6. Notices. All notices, requests, demands or other communications hereunder shall be in writing and given if delivered personally or by registered mail or national overnight courier or by facsimile to either party at the address set forth below, or at such other address as either party may designate in writing to the other:
If to the Company:
Thelen Reid & Priest
875 3rd Ave
New York, NY 10022-6255
6.01. Entire Agreement. This Agreement contains the entire understanding of the parties with respect to the subject matter hereof and supersedes any prior agreement between the parties. If there is any conflict between the provisions of this Agreement and those in any other agreement, the provisions of this Agreement shall govern. No change, termination or attempted waiver of any of the provisions hereof shall be binding unless in writing and signed by the party against whom the same is sought to be enforced.
6.02. Successors and Assigns; Binding Effect. This Agreement will be binding upon and inure to the benefit of the Company and its successors and assigns, and the
Consultant, and his heirs and administrators. The Company may assign this Agreement to any corporation which is in a consolidated group with the Company or which acquires the Company.
6.03. Waiver and Severability.
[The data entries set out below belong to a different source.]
A KEGG organism pathway
Organism: Agrilactobacillus fermenti (Prokaryotes > Bacteria > Bacilli > Agrilactobacillus)
Only part of this genome's gene assignments is listed here.

## Reaction sequence 1
(1) Ascorbate => L-Ascorbate 6-phosphate. Protein N(pi)-phospho-L-histidine + Ascorbate <=> Protein histidine + L-Ascorbate 6-phosphate (R07671, EC 2.7.1.194). Catalysed by ascorbate PTS system EIIA or EIIAB component: ACNAN0_02765; ascorbate PTS system EIIB component: ACNAN0_02775; ascorbate PTS system EIIC component: ACNAN0_02770.
(2) L-Ascorbate 6-phosphate => 3-Dehydro-L-gulonate 6-phosphate. L-Ascorbate 6-phosphate + H2O <=> 3-Dehydro-L-gulonate 6-phosphate (R07677, EC 3.1.1.-). Catalysed by L-ascorbate 6-phosphate lactonase: ulaG (ACNAN0_02780).
(3) 3-Dehydro-L-gulonate 6-phosphate => L-Xylulose 5-phosphate. Reaction R07125. No gene of this genome is placed on this step.
(4) L-Xylulose 5-phosphate => L-Ribulose 5-phosphate. Reaction R03244. No gene of this genome is placed on this step.
(5) L-Ribulose 5-phosphate <=> D-Xylulose 5-phosphate (R05850, EC 5.1.3.4). Catalysed by L-ribulose-5-phosphate 4-epimerase: ACNAN0_10990.

The pathway described above: Ascorbate and aldarate metabolism - Agrilactobacillus fermenti
KEGG pathway afk00053
Class: Metabolism > Carbohydrate metabolism
# Arginine and proline metabolism - Roseburia intestinalis XB6B4
KEGG pathway rix00330
Organism: Roseburia intestinalis XB6B4 (Prokaryotes > Bacteria > Clostridia > Roseburia)
Class: Metabolism > Amino acid metabolism

Proline biosynthesis, glutamate => proline (module M00015, complete in this genome)
1. L-Glutamate => L-Glutamyl 5-phosphate. ATP + L-Glutamate <=> ADP + L-Glutamyl 5-phosphate (R00239, EC 2.7.2.11). Catalysed by glutamate 5-kinase: RO1_13290.
2. L-Glutamyl 5-phosphate => L-Glutamate 5-semialdehyde. L-Glutamate 5-semialdehyde + Orthophosphate + NADP+ <=> L-Glutamyl 5-phosphate + NADPH + H+ (R03313, EC 1.2.1.41). Catalysed by glutamate-5-semialdehyde dehydrogenase: RO1_13320.
3. L-Glutamate 5-semialdehyde <=> (S)-1-Pyrroline-5-carboxylate. L-Glutamate 5-semialdehyde <=> (S)-1-Pyrroline-5-carboxylate + H2O (R03314). Non-enzymatic.
4. (S)-1-Pyrroline-5-carboxylate <=> L-Proline. L-Proline + NADP+ <=> (S)-1-Pyrroline-5-carboxylate + NADPH + H+ (R01251, EC 1.5.1.2). Catalysed by pyrroline-5-carboxylate reductase: RO1_21240.

Polyamine biosynthesis, arginine => agmatine => putrescine => spermidine (module M00133, partly present)
1. L-Arginine => Agmatine. L-Arginine <=> Agmatine + CO2 (R00566, EC 4.1.1.19). Catalysed by arginine decarboxylase: RO1_05600, RO1_30780.
2. Agmatine => Putrescine. Reaction R01157. No gene of this genome is placed on this step.
3. New starting compound: S-Adenosyl-L-methionine => S-Adenosylmethioninamine. Reaction R00178. No gene of this genome is placed on this step.
4. S-Adenosylmethioninamine + Putrescine => Spermidine. S-Adenosylmethioninamine + Putrescine <=> 5'-Methylthioadenosine + Spermidine (R01920, EC 2.5.1.16). Catalysed by spermidine synthase: RO1_05610.

Further reactions
- (S)-1-Pyrroline-5-carboxylate <=> L-Proline. L-Proline + NAD+ <=> (S)-1-Pyrroline-5-carboxylate + NADH + H+ (R01248, EC 1.5.1.2). Catalysed by pyrroline-5-carboxylate reductase: RO1_21240.
- Agmatine => N-Carbamoylputrescine. Agmatine + H2O <=> N-Carbamoylputrescine + Ammonia (R01416, EC 3.5.3.12). Catalysed by agmatine deiminase: RO1_05640.
- N-Carbamoylputrescine => Putrescine. N-Carbamoylputrescine + H2O <=> Putrescine + CO2 + Ammonia (R01152, EC 3.5.1.53). Catalysed by N-carbamoylputrescine amidase: RO1_05650.
- Agmatine => N1-[(S)-3-amino-3-carboxypropyl]agmatine. N1-[(S)-3-amino-3-carboxypropyl]agmatine + NADP+ + H2O <=> Agmatine + L-Aspartate 4-semialdehyde + NADPH + H+ (R13291, EC 1.5.1.55). Catalysed by carboxyaminopropylagmatine dehydrogenase: RO1_05620.
- Creatinine <=> Creatine. Creatinine + H2O <=> Creatine (R01884, EC 3.5.2.10). Catalysed by creatinine amidohydrolase: RO1_34360.
- N-Methylhydantoin <=> N-Carbamoylsarcosine. ATP + N-Methylhydantoin + 2 H2O <=> ADP + Orthophosphate + N-Carbamoylsarcosine (R03187, EC 3.5.2.14). Catalysed by N-methylhydantoinase A: RO1_11930.
- L-1-Pyrroline-3-hydroxy-5-carboxylate => Hydroxyproline. Hydroxyproline + NAD+ <=> L-1-Pyrroline-3-hydroxy-5-carboxylate + NADH + H+ (R03291, EC 1.5.1.2). Catalysed by pyrroline-5-carboxylate reductase: RO1_21240.
- L-1-Pyrroline-3-hydroxy-5-carboxylate => Hydroxyproline. Hydroxyproline + NADP+ <=> L-1-Pyrroline-3-hydroxy-5-carboxylate + NADPH + H+ (R03293, EC 1.5.1.2). Catalysed by pyrroline-5-carboxylate reductase: RO1_21240.
- L-erythro-4-Hydroxyglutamate => (4R)-4-Hydroxy-2-oxoglutarate. L-erythro-4-Hydroxyglutamate + 2-Oxoglutarate <=> (4R)-4-Hydroxy-2-oxoglutarate + L-Glutamate (R05052, EC 2.6.1.1). Catalysed by aspartate aminotransferase: RO1_26550.

Modules complete in this genome
- Proline biosynthesis, glutamate => proline (M00015)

The waiver by either party of a breach of any terms or conditions of this Agreement shall not operate or be construed as a waiver of any subsequent breach by such party. In the event that any one or more of the provisions of this Agreement shall be declared to be illegal or unenforceable under any law, rule or regulation of any government having jurisdiction over the parties hereto, such illegality or unenforceability shall not affect the validity and enforceability of the other provisions of this Agreement.
6.04. Heading; Interpretations. The headings and captions used in this Agreement are for convenience only and shall not be construed in interpreting this Agreement.
6.05. Governing Law. All matters concerning the validity and interpretation of and performance under this Agreement shall be governed by the laws of the State of New York without regard to the conflicts of law principles thereof.
6.06. Counterparts. This Agreement may be executed in counterparts, each of which shall be deemed an original, and all of which shall constitute a single instrument.
IN WITNESS WHEREOF, the parties hereto have executed this Agreement as of the date first above written.
|By:||/s/ Rina S. Kurz|
|Rina S. Kurz|
|Angion Biomedica Corp|
|By||/s/ Bruce Rich|
January 1st 2009 Addendum to the January 1st 2005 Consulting
Agreement between Rina Kurz & Angion Biomedica Corp
WHEREAS, the Consultant desires to continue to provide consulting services and related services described in the initial agreement dated 1st of January, 2005 to the Company and
WHEREAS, the Company desires to continue to retain the Consultant, and the Consultant desires to be retained by the Company to perform the services described in the initial consulting agreement under the same conditions contained in the initial consulting agreement.
NOW, THEREFORE, the parties agree to increase the annual compensation cap to $98,000 instead of $70,000 (Section 3.01 of the consulting agreement).
All other terms and conditions remain unchanged as per the initial January 1st, 2005 consulting agreement.